Every once in a while, a breaking news story is on a topic that I actually understand. The September 27 New York Times article, “Long-Concealed Records Show Trump’s Chronic Losses And Years Of Tax Avoidance,” is one such story. Many reactions to it show considerable misunderstanding and confusion on how the tax system works.

The story isn’t exactly new. Two of its authors wrote on the same topic in a Times article four years ago.

The reason Trump avoided paying taxes for so long was because he lost an enormous amount of money—some $912 million—in 1995. (According to Paul Freidel of Freidel & Associates, LLC, “Real estate has been a tax-favored business since tax reform in 1986. Oftentimes real estate investors report large tax losses due to favorable depreciation and gain deferral rules, even as their holdings increase in value.“)

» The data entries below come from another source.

Column: ncomms8743-s7.xls-Sheet1-Unnamed_3
Caption: Supplementary Data 6The deregulated genes as detected by microarray after MEG3 and EZH2 downregulation in HF cells and the overlap between the MEG3 and EZH2-dependent genes
Genes (523): AARS2, ABCG2, ABL2, ACSF3, ACSL4, ACSL5, ACSS2, ACTR6, ADAMTS5, ADCY7, ADK, ADORA2A, ADRB2, ADSL, AGAP4, AGAP9, AGPAT5, AIFM2, AKAP9, AKNAD1, AKR1A1, AKR1C1, AKR1C2, AKR1C3, ALDH1L1, ALDH5A1, ALG5, AMMECR1, ANGPTL1, ANKEF1, ANKRD12, ANKRD22, AOX1, AP1S3, APH1B, AREG, ARHGAP24, ARHGEF10L, ARL4C, ARRDC3, ASPH, ATPAF1, ATXN2L, ATXN3, B3GALNT1, BBIP1, BEST3, BMP2, BMP2K, BMPR1A, BOLA1, BPGM, BRIX1, BRWD1, BTN3A2, BTN3A3, C12orf76, C6orf141, CAB39L, CAPN15, CAPN7, CAPS2, CARD16, CASP1, CASP4, CASP8AP2, CCBE1, CCDC171, CCDC18, CCDC88A, CCL28, CCN4, CCND2, CCNF, CCNG2, CCPG1, CD163L1, CD24, CD300LB, CDC23, CDH18, CDK13, CDK15, CDKL3, CDT1, CELA2A, CELF2, CENPF, CENPQ, CEP128, CEP135, CEP152, CEP162, CEP70, CFAP157, CFAP263, CFAP299, CFHR2, CHFR, CIP2A, CKAP2, CLCN5, CLDN11, CLEC16A, CNOT2, CNTRL, COL4A5, COMMD1, COMMD2, COPA, COXFA4L3, CSF2, CSRNP3, CTH, CTSC, CTSS, CTTNBP2, CXCL10, CXCL8, CYP1B1, CYP2R1, CYP3A5, CYP4V2, DCAF12, DCAF13, DCBLD1, DCUN1D1, DDAH1, DDIT4, DEMA1, DEPDC1, DEPDC1B, DHFR2, DHRS2, DIS3L2, DLL1, DLX1, DNAAF4, DNAI4, DNAL1, DOK3, DPM1, DPY19L2, DPY19L4, DTNA, DVL3, DYNLT2, DZIP3, ECE2, EDRF1, EEA1, EGFR, EMCN, ENO4, EPCAM, EPSTI1, ERLIN2, ERO1A, ESCO2, ESR1, ETFBKMT, ETNK1, ETS1, EVI2A, EVI2B, EXOSC6, F2RL1, F2RL2, FAM120C, FAM169A, FAM184A, FANCF, FBXO16, FHDC1, FIGN, FLRT3, FNBP4, FOCAD, FOXO3, FOXQ1, FSD1L, GALC, GBP4, GCFC2, GCOM1, GDPD1, GIGYF2, GJA5, GLYR1, GNG4, GNRH1, GPAT4, GPATCH2, GPATCH2L, GPC3, GPM6B, GPR155, GPR85, GPX7, GRIK2, GRIPAP1, GTF3C1, GTPBP10, GUCA1B, H2AX, H4C5, HACE1, HADHA, HAPSTR1, HDAC3, HGF, HINT1, HLA-DPA1, HMGCS1, HMMR, HNRNPA1, HNRNPA1L2, HNRNPLL, HOXA1, HOXA3, HS2ST1, HSD11B1, HSPA4L, IDI1, IGF2BP3, IGSF22, IKBIP, IL1RAP, IL22RA1, IL6R, INSIG1, INTS4, IPMK, IQCE, IREB2, IRS1, ITFG1, ITGA6, ITSN1, IVL, KCNE4, KCNJ2, KDM4D, KIF22, KIF9, KLC2, KLHL15, KMT2C, KPNA5, LAMB1, LAMP1, LAPTM5, LAX1, LGR4, LHX4, LLPH, LMLN, LMO2, LNPEP, LONRF3, LRATD2, LRRC17, LRRC41, LRRCC1, LRRIQ3, LSM3, LURAP1L, LYRM2, MAL2, MAML3, MAP3K13, MAP4K4, MAP9, MAPK8, MARCHF8, MCL1, MCTP1, MDM2, MEAK7, MED28, MED8, METTL21A, MIA2, MICU3, MIGA1, MINDY3, MIPOL1, MIS18BP1, MMP1, MMP16, MMP9, MMRN2, MOB3B, MOSMO, MPZL2, MR1, MRPL30, MRS2, MSH5, MSMO1, MYL4, MYRIP, MYSM1, NAF1, NAP1L5, NAPB, NBPF8, NECTIN1, NEK6, NHLRC3, NLGN1, NRG1, NRP1, NUCKS1, NUP58, NXPE3, ODF2L, OGFRL1, PAG1, PAIP1, PARD6B, PCDH17, PCLO, PCNX4, PDCD4, PDCD5, PDE11A, PDE5A, PDE6D, PDXDC1, PDZRN3, PGAP1, PGD, PHACTR1, PHF10, PHF7, PHLDA1, PIK3IP1, PIR, PKIA, PLAU, PLK2, PLSCR4, PMAIP1, POLR3C, POM121L2, PPIG, PPP1R1C, PPP2R1B, PPP4R4, PRAG1, PRKAA1, PRPF40A, PTCD1, PTGS1, PTPRF, RAB11FIP1, RAB21, RAD54B, RALGAPA2, RAPGEF2, RASEF, RASGRF2, RASGRP3, RBL1, RBM7, RBMS3, RECK, REL, REXO2, RFC3, RGS8, RHBDL2, RICTOR, RIT1, RNF138, RP2, RPL35A, RPS27, RPS6KA6, RSKR, RTKN2, RUNX1T1, RXFP1, SAMHD1, SAPCD1, SCAPER, SCML1, SCRN3, SEMA3A, SENP6, SERBP1, SERF2, SERPINB2, SERPINB9, SGSM3, SH2D3A, SH3BP4, SLC10A7, SLC16A6, SLC18B1, SLC25A10, SLC25A36, SLC2A13, SLC38A4, SLC39A8, SLC5A11, SLC6A15, SLC6A2, SLC7A11, SLITRK4, SMAD3, SMCO3, SMIM43, SNX14, SNX6, SP110, SPAG9, SPCS1, SPECC1L, SPG7, SPP1, SRARP, SREK1, SRSF3, SRXN1, SSBP2, STC2, STK3, STRN, STXBP4, STYK1, SUCO, SUGCT, SVIP, TAF1, TAF9B, TAMM41, TASOR2, TBC1D31, TDRD3, TDRKH, TEX9, TFPI, THBD, TIPRL, TJP2, TKT, TLR3, TMEM107, TMEM126B, TMEM144, TMEM174, TMEM182, TMEM254, TMEM71, TMEM80, TMEM94, TMT1A, TMTC3, TNFRSF19, TNFSF10, TOX, TPR, TREML4, TRIM16, TRIM23, TRMT10A, TTC12, TTLL11, UACA, UBE2D1, UBE2K, UBR3, UGCG, UHMK1, UNKL, UPB1, USP12, USP40, VAPB, VEPH1, VPS13A, VPS13D, VPS4B, WDR4, WDTC1, WRNIP1, WWOX, WWP2, YARS1, ZBED8L, ZBTB41, ZFHX3, ZMYM5, ZNF207, ZNF225, ZNF230, ZNF253, ZNF273, ZNF283, ZNF316, ZNF395, ZNF396, ZNF442, ZNF471, ZNF493, ZNF546, ZNF568, ZNF571, ZNF589, ZNF596, ZNF608, ZNF610, ZNF624, ZNF626, ZNF678, ZNF681, ZNF682, ZNF721, ZNF75D, ZNF792, ZNF91

Column: ncomms8743-s7.xls-Sheet1-Unnamed_5
Caption: Supplementary Data 6The deregulated genes as detected by microarray after MEG3 and EZH2 downregulation in HF cells and the overlap between the MEG3 and EZH2-dependent genes
Genes (115): AAK1, ACTC1, ACTG2, ADGRD1, AGO2, AGO4, ANAPC10, ANK1, ANKH, APCDD1L, ARID5A, ARID5B, ATP10A, ATP2A2, B3GNT2, BLTP2, BMPER, CA12, CASK, CHST15, CLTC, CNN1, COL16A1, COL5A1, COL7A1, CTIF, CYB5R4, DGKE, DSP, EFHD1, EHD3, EMP2, EPSTI1, FABP3, FGF1, FOLR3, FOXO3, FRY, FST, GAD1, GDF11, GNB1, HERC1, HIPK3, HMOX1, HSD17B6, HSPB7, IFI6, IL6ST, IPO11, KPNA4, LAMTOR3, LBH, LDB3, LIMS2, LSM14A, METTL16, MFSD6, MX1, NEGR1, NFASC, NID1, NTM, NUDT15, OAS2, OSGIN2, P4HA2, PANK3, PHF11, PODN, POLR3E, PRDM2, PTPN21, PXYLP1, QKI, RAB27A, RHBDD1, RHOJ, RIGI, SAR1B, SCIN, SEMA5A, SH3PXD2A, SIK3, SLC11A2, SMURF1, SNRNP27, SNX30, SOBP, SOCS4, SPOCD1, SSTR1, ST6GALNAC5, STX2, STX4, SV2A, SYS1, SYTL4, TAFA5, TAGLN, TCAIM, TGFBR1, TGM2, THG1L, TK2, TMEM50B, TNC, VSTM4, WFDC1, XAF1, YWHAH, ZC3HAV1, ZFYVE9, ZNF710, ZYX

Column: ncomms8743-s7.xls-Sheet1-Unnamed_6
Caption: Supplementary Data 6The deregulated genes as detected by microarray after MEG3 and EZH2 downregulation in HF cells and the overlap between the MEG3 and EZH2-dependent genes
Genes (97): AKR1C3, ARHGAP24, BBIP1, BPGM, BRWD1, BTN3A2, C12orf76, CAPN7, CARD16, CASP1, CCBE1, CCDC171, CCDC18, CCDC88A, CCL28, CCNG2, CDT1, CENPF, CEP128, CEP70, CLDN11, COXFA4L3, CTH, CTSC, CXCL8, CYP1B1, DCAF12, DDAH1, DDIT4, DEPDC1, DEPDC1B, DNAAF4, DTNA, EMCN, ERLIN2, ETNK1, ETS1, EVI2A, FOXO3, FOXQ1, GPR85, GTPBP10, HAPSTR1, HMMR, HS2ST1, IDI1, IKBIP, IL1RAP, INSIG1, INTS4, IRS1, KPNA5, LAPTM5, LRATD2, LRRC17, LURAP1L, MAP9, MIA2, MRS2, MYL4, MYSM1, NHLRC3, NRP1, NXPE3, ODF2L, OGFRL1, PAG1, PAIP1, PDCD4, PGAP1, PHLDA1, PLAU, PPP1R1C, PTGS1, RAB21, RBM7, RBMS3, RFC3, RNF138, SEMA3A, SERPINB2, SERPINB9, SLC25A36, SPCS1, SREK1, SUCO, SVIP, TAF9B, TEX9, TIPRL, TMT1A, TNFRSF19, TRMT10A, UACA, VEPH1, VPS4B, ZNF283
Column: 41598_2024_51973_MOESM2_ESM.xlsx-Sheet1-Gene
Genes (550): A3GALT2, A4GNT, ABCA2, ABO, ACAN, ACER2, ACTR10, ACTR1A, ADAMTS1, ADAMTS10, ADAMTS12, ADAMTS13, ADAMTS14, ADAMTS15, ADAMTS16, ADAMTS17, ADAMTS18, ADAMTS19, ADAMTS2, ADAMTS20, ADAMTS3, ADAMTS4, ADAMTS5, ADAMTS6, ADAMTS7, ADAMTS8, ADAMTS9, ADAMTSL1, ADAMTSL2, ADAMTSL3, ADAMTSL4, ADAMTSL5, AGRN, ALG1, ALG10, ALG10B, ALG11, ALG12, ALG13, ALG14, ALG1L2, ALG2, ALG3, ALG5, ALG6, ALG8, ALG9, AMDHD2, AMFR, ANK1, ANK2, ANK3, ANKRD28, AQP11, ARCN1, AREG, ARF1, ARF3, ARF4, ARF5, ARFGAP1, ARFGAP2, ARFGAP3, ARFGEF1, ASGR1, ASGR2, B3GALNT1, B3GALNT2, B3GALT1, B3GALT2, B3GALT4, B3GALT5, B3GALT6, B3GALT9, B3GAT1, B3GAT2, B3GAT3, B3GLCT, B3GNT2, B3GNT3, B3GNT4, B3GNT5, B3GNT6, B3GNT7, B3GNT8, B3GNT9, B4GALNT1, B4GALNT2, B4GALT1, B4GALT2, B4GALT3, B4GALT4, B4GALT5, B4GALT6, B4GALT7, B4GAT1, BCAN, BET1, BET1L, BGN, C1GALT1, C1GALT1C1, C1GALT1C1L, CALR, CANX, CAPZA1, CAPZA2, CAPZA3, CAPZB, CD55, CD59, CFP, CGA, CHP1, CHST10, CHST14, CHST3, CHST4, CHST6, CHST8, CHSY1, CLN5, CMAS, CNIH1, CNIH2, CNIH3, COG1, COG2, COG3, COG4, COG5, COG6, COG7, COG8, COL7A1, COPA, COPB1, COPB2, COPE, COPG1, COPG2, COPZ1, COPZ2, CRPPA, CSNK1D, CSPG4, CSPG5, CTSA, CTSC, CTSZ, DAD1, DAG1, DCN, DCTN1, DCTN2, DCTN3, DCTN4, DCTN5, DCTN6, DDOST, DERL1, DERL2, DERL3, DHDDS, DOLK, DOLPP1, DPAGT1, DPM1, DPM2, DPM3, DPY19L1, DPY19L2, DPY19L3, DPY19L4, DYNC1H1, DYNC1I1, DYNC1I2, DYNC1LI1, DYNC1LI2, DYNLL1, DYNLL2, EDEM1, EDEM2, EDEM3, ENGASE, ENTPD5, EOGT, EXT1, EXT2, EXTL1, EXTL2, EXTL3, F5, F8, FCSK, FKRP, FKTN, FMOD, FOLR1, FPGT, FUCA1, FUOM, FUT1, FUT2, FUT3, FUT4, FUT5, FUT6, FUT7, FUT8, FUT9, GAL3ST1, GALE, GALK1, GALNT1, GALNT10, GALNT11, GALNT12, GALNT13, GALNT14, GALNT15, GALNT16, GALNT17, GALNT18, GALNT2, GALNT3, GALNT4, GALNT5, GALNT6, GALNT7, GALNT8, GALNT9, GALNTL5, GALNTL6, GALT, GANAB, GBA1, GBA2, GBF1, GBGT1, GCNT1, GCNT2, GCNT3, GCNT4, GCNT7, GFPT1, GFPT2, GFUS, GGTA1, GLB1, GLT6D1, GMDS, GMPPA, GMPPB, GNE, GNPNAT1, GOLGA2, GOLGB1, GORASP1, GOSR1, GOSR2, GPC1, GPC2, GPC3, GPC4, GPC5, GPC6, GRIA1, GRM7, GXYLT1, GXYLT2, HEXA, HEXB, HSPG2, IL15, INS, KDELR1, KDELR2, KDELR3, KERA, KRTCAP2, LARGE1, LARGE2, LFNG, LHB, LMAN1, LMAN1L, LMAN2, LMAN2L, LUM, MAGT1, MAN1A1, MAN1A2, MAN1B1, MAN1C1, MAN2A1, MAN2A2, MANEA, MARCHF6, MCFD2, MGAT1, MGAT2, MGAT3, MGAT4A, MGAT4B, MGAT4C, MGAT4D, MGAT5, MGAT5B, MIA2, MIA3, MLEC, MOGS, MPDU1, MPI, MT3, MUC1, MUC12, MUC13, MUC15, MUC16, MUC17, MUC20, MUC21, MUC3A, MUC4, MUC5AC, MUC5B, MUC6, MUC7, MUCL1, MVD, NAGK, NAGPA, NANP, NANS, NAPA, NAPB, NAPG, NCAN, NEU1, NEU2, NEU3, NEU4, NGLY1, NOTCH1, NOTCH2, NOTCH3, NOTCH4, NPC1, NPL, NSF, NUDT14, NUS1, OGA, OGN, OGT, OMD, OS9, OST4, OSTC, PAPSS2, PDIA3, PGM1, PGM3, PIGB, PIGM, PIGV, PIGZ, PLOD1, PLOD2, PLOD3, PMM1, PMM2, POFUT1, POFUT2, POFUT3, POFUT4, POGLUT1, POGLUT2, POGLUT3, POMGNT1, POMGNT2, POMK, POMT1, POMT2, PPP6C, PPP6R1, PPP6R3, PREB, PRELP, PRKCSH, PSEN1, PSMC1, QTGAL, RAB1A, RAB1B, RAD23B, RAMP1, RENBP, RFT1, RNF103, RNF139, RNF185, RNF5, RPN1, RPN2, RPS27A, RXYLT1, SAR1B, SBSPON, SCFD1, SDC1, SDC2, SDC3, SDC4, SEC13, SEC16A, SEC16B, SEC22A, SEC22B, SEC22C, SEC23A, SEC23IP, SEC24A, SEC24B, SEC24C, SEC24D, SEC31A, SEL1L, SEMA5A, SEMA5B, SERP1, SERP2, SERPINA1, SLC17A5, SLC26A2, SLC35A1, SLC35C1, SLC35H1, SLC39A8, SLC51B, SPON1, SPON2, SPTA1, SPTAN1, SPTB, SPTBN1, SPTBN2, SPTBN4, SPTBN5, SRD5A3, ST3GAL1, ST3GAL2, ST3GAL3, ST3GAL4, ST3GAL5, ST3GAL6, ST6GAL1, ST6GAL2, ST6GALNAC1, ST6GALNAC2, ST6GALNAC3, ST6GALNAC4, ST6GALNAC5, ST6GALNAC6, ST8SIA1, ST8SIA2, ST8SIA3, ST8SIA4, ST8SIA5, ST8SIA6, STT3A, STT3B, STX17, STX5, SYVN1, TBC1D20, TET1, TET2, TET3, TFG, TGFA, THBS1, THBS2, THSD1, THSD4, THSD7A, THSD7B, TMED10, TMED2, TMED3, TMED7, TMED9, TMEM115, TMEM165, TMEM258, TMEM59, TMTC1, TMTC2, TMTC3, TMTC4, TRAK1, TRAPPC1, TRAPPC10, TRAPPC2, TRAPPC2L, TRAPPC3, TRAPPC4, TRAPPC5, TRAPPC6A, TRAPPC6B, TRAPPC9, TRIM13, TRIP11, TUBA1A, TUBA1B, TUBA1C, TUBA3C, TUBA3D, TUBA3E, TUBA4A, TUBA4B, TUBA8, TUBAL3, TUBB1, TUBB2A, TUBB2B, TUBB3, TUBB4A, TUBB4B, TUBB6, TUBB8, TUBB8B, TUSC3, UAP1, UBA52, UBB, UBC, UBE2J1, UBXN1, UGGT1, UGGT2, UMOD, USO1, VCAN, VCP, VEGFB, XXYLT1, YKT6
Paper: PMC9977988
Gene lists read by software from the paper's tables and supplementary files (Rummagene). Names were converted to human gene symbols, whatever the organism studied; row order is not kept.

Column: asj-2021-0535.nxml--Collagens_identified_in_our_study
Caption: reported in the human body, this study identified 24 major collagens with 34 subtypes (**Table 2**)  Comparison of various types of collagen reported in the literature and identified in our study populationCOL1A1, COL1A2COL2A1COL3A1COL4A1COL5A1, COL5A2, COL5A3COL6A1, COL6A2, COL6A3, COL6A5, COL6A6COL7A1COL8A1, COL8A2COL9A1, COL9A2COL10A1COL11A1, COL11A2COL12A1-COL14A1COL15A1COL16A1COL18A1COL19A1COL20A1COL21A1COL22A1COL24A1COL25A1COL26A1COL27A1
Genes (18): COL16A1, COL18A1, COL4A1, COL14A1, COL24A1, COL19A1, COL25A1, COL15A1, COL7A1, COL12A1, COL2A1, COL21A1, COL10A1, COL20A1, COL26A1, COL3A1, COL27A1, COL22A1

The tax code generally allows anyone to offset money lost in certain unprofitable business ventures against future taxes, or even past taxes in some cases. The idea is that the code taxes net profit, which means after expenses and losses. If a person has net income of $100,000 one year and then loses $100,000 the next year, their net income for the two years is zero. Claiming a refund for past taxes is sometimes possible, or the person can use the loss to offset future taxes until the $100,000 loss is fully offset against $100,000 in income. This provision will offer some relief for example, to small business owners who have suffered severe pandemic-related losses in 2020.

Regardless of the legality of their filings, when rich people pay no taxes in any one year, the response from the public and talking heads is usually outrage. This week I heard words like “felon,” “illegal,” “tax cheat,” and “evasion” used liberally to describe Trump’s tax filings. A 2015 poll done by YouGov and reported by the Independent, March 1, 2015, found that 59 percent of people think it is wrong to legally avoid taxes.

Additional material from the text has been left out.